В палатке Заикина собралась целая компания. Кроме хозяев, было еще два офицера: полковой адъютант и командир стрелковой роты Венцель. В 1877 году батальон состоял не из четырех, как теперь, а из пяти рот; на походе стрелковая рота шла сзади, так что наша рота своими последними рядами соприкасалась с ее первыми. Мне приходилось идти почти между стрелками, и я уже несколько раз слышал от них самые дурные отзывы о штабс-капитане Венцеле. Все четверо сидели вокруг ящика, заменявшего стол и занятого самоваром, посудою и бутылкою, и пили чай.

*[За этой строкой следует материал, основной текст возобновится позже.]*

Genes (681): AADAT, ABCC2, ABCG2, ABLIM1, ACSL5, ADAM12, ADAMTS12, ADAMTS16, ADGRF4, AFG1L, AIFM2, AIM2, AK4, AKR1B10, AKR1B15, ALDH1B1, ALDH1L2, ALKBH8, ALPK2, ALYREF, ANGPT1, ANGPTL2, ANK2, ANKFN1, ANKRD22, ANLN, ANP32A, ANP32E, ANXA6, AOX1, AP1S3, APCDD1L, APOBEC3A, APOBEC3B, APOBEC3C, APOBEC3D, APOBEC3G, APOL1, APOL6, ARHGAP11A, ARHGAP11B, ARHGAP19, ARHGAP22, ARHGAP31, ARHGEF10, ARHGEF6, ARL14EPL, ARRDC4, ARSI, ASF1A, ASF1B, ASNS, ASPM, ATAD2, ATAD5, ATP1B1, AURKA, AURKB, AXL, B3GALNT1, B3GNT5, BAALC, BARD1, BCAT1, BCCIP, BDH2, BID, BIRC3, BIRC5, BLM, BMAL2, BNC2, BNIP1, BOLA3, BORA, BRCA1, BRCA2, BRIP1, BRIX1, BUB1B, C1orf54, C1orf94, C3AR1, C4orf46, C5orf34, CA9, CALCRL, CALHM5, CAP2, CARD16, CASP1, CASP8, CBS, CCDC167, CCDC34, CCDC74A, CCDC74B, CCL2, CCNA2, CCNB1, CCNB2, CCND1, CCNE2, CCNF, CCR1, CCRL2, CDC20, CDC25A, CDC25C, CDC45, CDC6, CDC7, CDCA2, CDCA3, CDCA5, CDCA7, CDCA8, CDK1, CDK2, CDK2AP1, CDKAL1, CDKN3, CEBPG, CENPA, CENPE, CENPI, CENPK, CENPQ, CENPU, CENPW, CEP41, CEP55, CFI, CHAC1, CHAF1A, CHAF1B, CHCHD6, CHEK1, CHRNA9, CIP2A, CKAP2, CKAP2L, CKAP4, CKS1B, CLCF1, CLDN1, CLEC2B, CLIC1, CLPP, CLSPN, CMKLR2, CNN3, CNOT9, COA6, COL1A2, COL5A1, COL5A2, COL6A3, COQ3, CORO2B, CPA4, CPED1, CRABP2, CREB3L1, CSNK1G1, CTPS2, CYTH4, DBF4, DCLRE1A, DCLRE1B, DCPS, DCTPP1, DDIAS, DDR2, DDX46, DENND1B, DEPDC1, DERA, DGKG, DIAPH3, DIRAS3, DLGAP5, DNA2, DNAAF19, DNAJC15, DNAJC17, DNAJC22, DNAJC9, DPF1, DPYSL3, DSN1, DTL, DTYMK, E2F1, E2F3, E2F8, ECT2, EEF1E1, EGLN3, EIF4EBP1, ELMO1, ELOVL6, EMP2, ENG, EPB41L4B, EPHA2, EREG, ERGIC2, ERI2, ESCO2, ESRP1, EVA1A, EXO1, EXOSC8, EXOSC9, F2RL2, F3, FABP5, FAH, FAIM, FAIM2, FAM111B, FAM187A, FANCA, FANCC, FANCD2, FANCG, FANCI, FAR2, FAS, FBXO43, FBXO5, FEN1, FIBIN, FIGN, FIGNL1, FIRRM, FLNC, FOSL1, FOXM1, FRMD4A, FSBP, FSCN1, FST, GABPB1, GABRG3, GABRQ, GBP1, GCNT2, GINS1, GINS2, GINS4, GJA9, GJB2, GMNN, GOT1, GPR19, GPR3, GPR39, GPR85, GPX8, GSAP, GSTCD, GTF3C6, GTSE1, GYPC, GYS1, H1-1, H1-5, H2AC14, H2AC7, H2AX, H2AZ1, H2BC11, H2BC12, H2BC13, H2BC14, H2BC15, H2BC3, H2BC9, HAS2, HDGF, HDGFL3, HELLS, HGF, HJURP, HMMR, HNRNPAB, HOMER2, HROB, HS3ST3A1, HSPB1, HSPB8, IARS1, IFI44L, IFIT1, IFITM2, IGFBP3, IKZF2, IL1A, IL1B, IL20RB, IL31RA, IL7R, INCENP, INSYN2B, JADE2, JPT2, KATNAL1, KCNN4, KCNT2, KDELR3, KIAA0040, KIAA1549L, KIF11, KIF14, KIF15, KIF18B, KIF20A, KIF22, KIF23, KIF2C, KIF4A, KIFC1, KLHL4, KNSTRN, KNTC1, KPNA2, KRT15, LANCL3, LCLAT1, LEF1, LETM2, LIN9, LMAN2L, LMNB1, LNX1, LOXL1, LOXL3, LRR1, LRRC34, LRRC49, LRRC8D, LZIC, MAD2L1, MANSC1, MAP2K6, MAPK10, MARCHF4, MARK1, MBNL3, MBOAT1, MCM10, MCM2, MCM3, MCM4, MCM5, MCM6, MCM7, MCM8, MCPH1, MELK, MEST, METAP1D, METTL4, MFAP2, MGAM2, MILR1, MIS18A, MIX23, MKI67, MLKL, MLLT11, MMS22L, MND1, MOCOS, MORN4, MPP2, MPP4, MR1, MRPL13, MRPL23, MRPL39, MRPL42, MRPS18C, MTBP, MTFR2, MTHFD2, MTMR2, MYBL2, MYCBP, MYH15, MYLK, MYOF, MYPN, NACC1, NAV3, NCAPG, NCAPG2, NCAPH, NDC80, NDP, NDUFAF5, NEK2, NELFCD, NEMP2, NET1, NFATC2, NFIC, NHLRC2, NHLRC3, NIBAN1, NLRP3, NME5, NMI, NMNAT2, NMU, NQO1, NRXN2, NUF2, NUP155, NUP205, NUSAP1, OAS1, OCIAD2, ORC1, ORC6, P2RY6, PADI3, PAK1IP1, PALMD, PARP2, PARP8, PARPBP, PBK, PCDHB16, PCDHB6, PCDHB7, PCLAF, PDCD1LG2, PDE5A, PDGFRB, PDK1, PDSS1, PER2, PER3, PFKFB4, PFN2, PGAM1, PGK1, PHF19, PHGDH, PIGB, PLAU, PLCXD1, PLEK2, PLEKHA2, PLEKHG4, PLK1, PLK4, PLPP4, POGLUT3, POLA1, POLA2, POLD3, POLE2, POLQ, PPIH, PPIL1, PPP1R14B, PPRC1, PPT1, PRC1, PRDM1, PRDX2, PRIM1, PRLR, PRORP, PRR5L, PRRG4, PRRX1, PRSS3, PRTFDC1, PSAT1, PSMA3, PSMC3, PSMC3IP, PSMD14, PSRC1, PTPA, PTPN22, PTTG1, PXN, RAB7B, RACGAP1, RAD18, RAD51, RAD51AP1, RAD54B, RAD54L, RANBP1, RARB, RARG, RBL1, RBMS3, RCAN1, RFC2, RFC3, RFC4, RFTN2, RFWD3, RGS20, RGS4, RIN3, RMI1, RMI2, RNASEH2A, RNASEH2B, RPL22L1, RPL39L, RPS6KA4, RRM1, RRM2, RTKN2, RUMY1, RUMY2, RUMY3, RUMY4, RXFP2, S100A16, S100A3, SACK1D, SAMD9, SAMD9L, SASS6, SCARA3, SCFD2, SCN2A, SDC1, SDC4, SEMA3A, SENP1, SENP7, SEPTIN8, SEPTIN9, SERPIND1, SERPINE1, SERPINH1, SFXN4, SGO1, SGO2, SH3BGR, SH3BP2, SHC1, SHCBP1, SHISAL1, SHLD3, SIGLEC15, SIRPA, SIX4, SKA1, SKA2, SKP2, SLC14A1, SLC16A3, SLC19A1, SLC1A4, SLC22A5, SLC25A43, SLC29A1, SLC35B4, SLC6A9, SLC7A5, SLCO4A1, SLFN11, SLFN12, SLITRK6, SMAGP, SMARCAL1, SMC2, SMC4, SNAP25, SNRPA1, SNRPD1, SNRPF, SORBS2, SPAG5, SPARC, SPC25, SPDL1, SPOCD1, SPRED3, SPRR2B, SPRR2D, SRSF3, SRSF7, SSBP1, SSX1, ST8SIA5, STIL, SUV39H1, SVIL, SYDE1, SYNC, SYNPO, SYTL2, TACC3, TANGO6, TBL1X, TCERG1, TCF19, TFPI, TGFA, TIMM21, TIMP3, TIMP4, TIPIN, TK1, TLR1, TLR3, TLR4, TMCO4, TMEM109, TMEM117, TMEM154, TMEM156, TMEM237, TMEM255A, TMEM62, TMEM97, TMPO, TMT1A, TMT1B, TNFAIP2, TNFRSF9, TOE1, TOP2A, TOPBP1, TPX2, TRA2B, TRABD2A, TRAPPC13, TRIB3, TRIM14, TRIM22, TRIP13, TSPAN1, TSPAN4, TTK, TUBA4A, TUBGCP3, TXNIP, TXNRD2, TYMS, UBE2C, UBE2T, UHRF1, USP1, USP18, VBP1, VEPH1, VNN2, VRK1, WARS1, WDHD1, WDR76, XPOT, XRCC2, XRCC4, ZBTB2, ZC3HAV1L, ZC4H2, ZCCHC10, ZGRF1, ZHX2, ZMYND8, ZNF367, ZNF532, ZNF827, ZWILCH, ZWINT
Column: pone.0239551.s001.xlsx-L24_down-DEG_L24_down-regulated
Caption: less consistent response (Fig 3). Individual genes within these transcriptional profiles are annotated in **S1 Table**  DEGs per state.(XLSX)  Click here for additional data file

Genes (335): ABCA5, ABI3BP, ABRAXAS1, ABTB1, ACSL1, ACTR3C, ADAMTS5, ADARB1, ADGRA3, ADHFE1, ADM, ADPRM, AHI1, AKAP3, AMACR, AMPH, AP3B2, APBB3, ARHGAP20, ARL4C, ASB6, ATG14, ATP10D, ATP8A1, B3GALT1, BAG1, BCL2L11, BEX1, BMP6, C12orf76, C3, CADM2, CADPS2, CALCOCO1, CAMLG, CASTOR2, CBLB, CCDC126, CCL20, CCNG2, CDK19, CEBPB, CERT1, CHI3L1, CHMP1B, CITED2, CLBA1, CLCN7, CLTRN, CLVS2, CNNM2, CNNM3, CNNM4, COQ8A, CORO1B, CPEB2, CREBRF, CRHBP, CSGALNACT2, CTNS, CYB5D2, CYP1B1, CYP2U1, CYRIA, CYTH1, CYTH3, DAAM1, DCXR, DGAT1, DGCR2, DHRS12, DNAI4, DNAI7, DNAJB2, DOCK4, DOCK9, DPY19L3, DRC3, DSEL, DUSP10, DUSP4, EBF1, EFCAB12, EID3, ENTPD5, EPHA4, EPM2A, ERMAP, EVC, EVI5, EYA4, EZH1, FAM117B, FAM13B, FAM161B, FAN1, FASN, FBXO32, FCHO2, FNIP1, FNIP2, FOS, FOSB, FOXN3, FOXO1, FOXRED2, FZD7, GAB2, GABARAPL1, GAREM1, GATM, GCLC, GCNT4, GDF9, GDNF, GLCCI1, GLCE, GLI3, GLUL, GNAI1, GNAL, GNPTAB, GPCPD1, GPR137B, GPR155, GPR158, GRAMD4, GRIK2, H1-0, H1-10, HBP1, HDAC5, HEATR5A, HERC5, HEY2, HINFP, ID2, IFITM10, IGBP1, IGF1R, IL36B, INSYN2A, IQUB, IRS2, JAK2, JMY, JUNB, KANSL1L, KCNJ2, KDM1B, KDM7A, KLHDC1, KLHL21, KLHL24, LDLR, LEPR, LEPROT, LIN7A, LPCAT2, LSS, LYSET, LYST, MAFB, MAFK, MAP3K8, MAPK8IP3, MAPKAPK2, MCF2L, MCOLN1, MEIG1, METTL25, MMP1, MMP14, MMP15, MMP3, MXD4, MXI1, MYO1D, NBEAL2, NBPF1, NBPF10, NBPF11, NBPF12, NBPF14, NBPF3, NBPF8, NDST2, NEK9, NEU1, NOA1, NPC1, NPIPA1, NPIPA5, NPIPA7, NPIPA8, NPIPB6, NR3C2, NR4A2, NR4A3, OMA1, OPHN1, OTUD1, PCDH18, PCMTD2, PDE4D, PDK4, PDZRN3, PEG10, PELI2, PEPD, PFKFB2, PGBD2, PI3, PIM3, PLD1, PLEKHH1, PLEKHM1, PLPP3, PNLIPRP3, PNMA1, PNRC1, PPIL6, PPM1L, PPP1R36, PRKAR2B, PTGES, PTGS2, QTMAN, RB1CC1, RCBTB2, RETREG2, RETSAT, RHCE, RHOB, ROPN1L, RPS6KA5, RRAD, RSPH3, RSPH4A, RSPO3, RSRP1, SAT1, SAT2, SC5D, SEMA6A, SEMA6C, SERPINI1, SESN3, SFI1, SGK1, SH3PXD2B, SIK1, SIK2, SIPA1L2, SKI, SLC12A6, SLC16A6, SLC19A2, SLC25A45, SLC2A13, SLC35E2B, SLC7A8, SLIT2, SMAD6, SMOC1, SMOX, SMPD3, SNX30, SNX9, SOD2, SOHLH2, SPATA7, SPSB1, SPSB3, SQSTM1, STARD9, STAT2, STRIP2, STX3, SYN1, SYT14, TARS3, TBC1D14, TBC1D2, TBC1D7, TBX3, TESK2, TGFBR3, THEMIS2, THG1L, TLE1, TMEM150A, TMEM50B, TMOD1, TNFAIP3, TNFRSF1B, TNKS, TOB1, TOM1, TOP1MT, TOR1AIP1, TP53INP1, TPRA1, TRIB1, TRIM4, TRIM66, TRMO, TRPV1, TSHZ2, TSPAN12, TTC17, TTLL1, TUSC3, TXNDC16, UBL3, UGCG, VASN, VXN, WDR19, WDR31, WHRN, WTAP, YPEL1, YPEL2, YPEL3, ZBTB44, ZCCHC14, ZFYVE1, ZMAT1, ZNF33A, ZNF404, ZNF425, ZNF521, ZNF713, ZSCAN32
Column: pone.0239551.s001.xlsx-L24_up-DEG_L24_up-regulated
Caption: less consistent response (Fig 3). Individual genes within these transcriptional profiles are annotated in **S1 Table**  DEGs per state.(XLSX)  Click here for additional data file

— Господин Иванов! Пожалуйте, пожалуйте! — закричал капитан. — Никита! Чашку, кружку, стакан, что там у тебя есть! Подвинься, Венцель; пусть он присаживается.
Венцель встал и весьма любезно поклонился. Это был сухощавый, небольшого роста молодой человек, бледный и нервный.
«Какие у него беспокойные глаза и какие тонкие губы!» — пришло мне тогда в голову.
Адъютант, не вставая, протянул мне руку.
— Лукин, — коротко отрекомендовался он.
Мне было неловко. Офицеры молчали; Венцель прихлебывал чай с ромом; адъютант пыхтел коротенькой трубкой; прапорщик Стебельков, кивнув мне головою, продолжал читать растрепанный том какого-то переводного романа, совершившего в его чемодане поход из России за Дунай и вернувшегося впоследствии в еще более растрепанном виде в Россию. Хозяин налил большую глиняную кружку чаю и влил в него огромную порцию рому.
— Нате-ка, господин студент! Вы на меня не сердитесь: я человек простой. Да и все мы здесь, знаете, люди простые. А вы человек образованный; значит, должны нас извинить. Так, что ли?